Despite the commonality of democratic ideals, India remained an enigma and her policy of ‘non-alignment’ was neither understood nor appreciated.[15] To compound her apprehensions, India’s flirtation with socialism reinforced America’s conviction that India was a part of the Soviet camp below the democratic packaging. By 1949, the US-Indian confrontation had come to a head since the Americans failed to make India shift from her principled stance on ‘non-alignment’ and join the collective fight against communism.

Even while the war within Tibet was going on, in 1954, President Eisenhower formalised Pakistan’s role as a ‘key point’ to contain communism in South Asia.

Adding a new dimension to the Cold War dynamics in Asia, the Chinese entered Tibet in 1950 and upset the delicate balance that prevailed in the Trans Himalayan region. Tibet, the traditional buffer between China and British India disappeared between the fledgling nations, both aspiring for regional pre-eminence and this could only portend friction. On the other hand, America took the Chinese entry in Tibet as an opportunity to facilitate their war in Korea and sought military cooperation from India, exhorting her to open up an independent front in Tibet. When this was not taken up, at least not in its entirety, the USA offered aid directly to Tibet, which stretched the Chinese militarily, who at that time were trying to gain control over the roof of the world. However, when the Chinese upped the ante, the Americans pulled in their support and let the Tibetans boil in the stew brewed on the behest of the Americans. This led to a massive crackdown by the PLA, forcing the Dalai Lama to flee to India which increased China’s bellicosity towards India.

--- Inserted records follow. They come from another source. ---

# Methoxyflurane (USP/INN)
KEGG drug D00544
Also called: Penthrane (TN)

## Properties
Formula: C3H4Cl2F2O
Exact mass: 163.9607
Mol weight: 164.96

## Efficacy
Anesthetic (inhalation)

## Metabolism
Enzyme: CYP2E1, CYP3A4

## Class
Neuropsychiatric agent
DG02030  Anesthetics
DG02027  General anesthetics
DG02028  Inhalational anaesthetics
DG01994  Halogenated hydrocarbons
Metabolizing enzyme substrate
DG02855  CYP2E1 substrate
DG01633  CYP3A/CYP3A4 substrate
DG02913  CYP3A4 substrate

## Classification
Anatomical Therapeutic Chemical (ATC) classification > N NERVOUS SYSTEM > N02 ANALGESICS > N02B OTHER ANALGESICS AND ANTIPYRETICS > N02BG Other analgesics and antipyretics > N02BG09 Methoxyflurane
Drug groups > Neuropsychiatric agent > DG02030  Anesthetics > DG02027  General anesthetics > DG02028  Inhalational anaesthetics > DG01994  Halogenated hydrocarbons
Drug groups > Metabolizing enzyme substrate > DG02855  CYP2E1 substrate
Drug groups > Metabolizing enzyme substrate > DG01633  CYP3A/CYP3A4 substrate > DG02913  CYP3A4 substrate
Drug metabolizing enzymes and transporters [br08309.html] > Drug metabolizing enzymes

## Comment
Halogenated alkane derivative
Same as: C07517
ATC code: N02BG09

## Cross-references
CAS: 76-38-0
PubChem: 7847610
ChEBI: 6843
LigandBox: D00544
J-GLOBAL: J2.405H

Even while the war within Tibet was going on, in 1954, President Eisenhower formalised Pakistan’s role as a ‘key point’ to contain communism in South Asia. Though this was to be expected, it fundamentally changed the military equation in South Asia. Pakistan joined the ‘Baghdad Pact’ which was the fore-runner of CENTO, and later extended her role by joining SEATO. What had remained unsaid till then came out in the open. Now it was ‘us’ which included Pakistan and ‘them’ which clubbed the socialist countries and included India by extension. For India, Pakistan being built up could only mean that these arms would be used against her; history has proved that all parties were proved right in their own ways.

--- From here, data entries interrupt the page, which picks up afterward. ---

Reaction: cycloartenol (MNXM1364405) = zymosterol (MNXM738369)
Not balanced or not checked.
Compounds:
- cycloartenol (MNXM1364405; chebi:17030), C30H50O, charge 0, SMILES CC(C)=CCC[C@@H](C)[C@H]1CC[C@@]2(C)[C@@H]3CC[C@H]4C(C)(C)[C@@H](O)CC[C@@]45C[C@@]35CC[C@]12C
- zymosterol (MNXM738369; chebi:18252), C27H44O, charge 0, SMILES CC(C)=CCC[C@@H](C)[C@H]1CC[C@H]2C3=C(CC[C@]12C)[C@@]1(C)CC[C@H](O)C[C@@H]1CC3

The same reaction in each source database:
- KEGG: Cycloartenol <=> Zymosterol
- ModelSEED: Cycloartenol = Zymosterol

Names: R03765

Source identifiers: KEGG R03765, ModelSEED rxn06477
MetaNetX MNXR108407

In 1978, Zbigniew Brzezinski[16] expanded the battle space and parameters of the Cold War and postulated that future US strategy should include the domination of Eurasia, translating to the Southern Soviet Republics or what he called the ‘Eurasian Balkans.’ As a counter to these provocative moves, the Russians were constrained to enter Afghanistan in 1979 which coincided with the situation in oil rich Iran becoming turbulent and included the overthrow of the pro US Shah. In cricket parlance, this was the ‘turning point’ in the new version of the game and the Russian Bear who had been ensnared to occupy Afghanistan provided the west an invaluable opportunity to do a ‘Vietnam’ on her and it was for this purpose that Pakistan became invaluable.

China also has vast energy requirements and she needs to reduce her vulnerabilities of her SLOCs, and it is for this reason that the Gilgit–Baltistan region of Kashmir and the exploitation of Pakistan as a convenient conduit has gained in salience…

After the implosion of the Soviet Union, America’s victory heralded another war for controlling the oil of the region which started as the first Gulf War and after the incident of 9/11, got labelled as the Global War on Terrorism (GWOT). This war was in continuum of the game for control of fossil fuels, which now included the energy reserves of the Central Asian Republics (CAR). China again became the beneficiary of the ‘New Great Game’ as the Soviet Union’s demise became China’s immediate gain. However, this brought with it a new American challenge in her west which she found intimidating as her front now extended from the eastern sea board to her turbulent west.

At the same time, China also has vast energy requirements and she needs to reduce her vulnerabilities of her Sea Lines of Communication (SLOCs), and it is for this reason that the Gilgit–Baltistan region of Kashmir and the exploitation of Pakistan as a convenient conduit has gained in salience and it is this added factor of the Sino-US competition that enhances Gilgit-Baltistan’s and Pakistan’s strategic importance in the future.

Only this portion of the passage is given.